### TASK DIRECTIONS
Your reply should consist solely of the number of lines in the data that contain "Tryptamine".

[Extracted data entries]
[Start of section]

bin_41 (hariszaf/microbetag): Tryptophan metabolism
Organism: an organism or community that the file does not name
5 reactions and 6 genes.
The model file names no subsystems; reactions are grouped by the subsystem or pathway that their identifiers have in BiGG, VMH, KEGG or MetaCyc.

1. L-Tryptophan decarboxy-lyase, EC 4.1.1.28
   H+ + L-Tryptophan => CO2 + Tryptamine cytosol  (cytosol)
   Genes: bin_41_peg_1646

2. Tryptamine:oxygen oxidoreductase(deaminating)(flavin-containing), EC 1.4.3.21, 1.4.3.22, 1.4.3.4, 1.4.3.5, 1.4.3.6, 1.5.3.17
   H2O + O2 + Tryptamine cytosol => Hydrogen peroxide + Indole 3 acetaldehyde + Ammonium  (cytosol)

3. Aldehyde dehydrogenase (indole-3-acetaldehyde, NAD), EC 1.2.1.3
   H2O + Indole 3 acetaldehyde + NAD+ => 2 H+ + Indole 3 acetate + NADH  (cytosol)
   Genes: bin_41_peg_1388 or bin_41_peg_5649

4. ODH2E
   2 Oxoadipate + CoA + NAD+ => CO2 + Glutaryl-CoA mitochondria + NADH  (cytosol)

5. Tryptophan transaminase, EC 2.6.1.27
   2-Oxoglutarate + L-Tryptophan <=> L-Glutamate + Indolepyruvate  (cytosol)
   Genes: bin_41_peg_1595 or bin_41_peg_2559 or bin_41_peg_7764

Genes: bin_41_peg_1388, bin_41_peg_5649, bin_41_peg_1646, bin_41_peg_1595, bin_41_peg_2559, bin_41_peg_7764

[End of section]

### SOLVED PROBLEM
3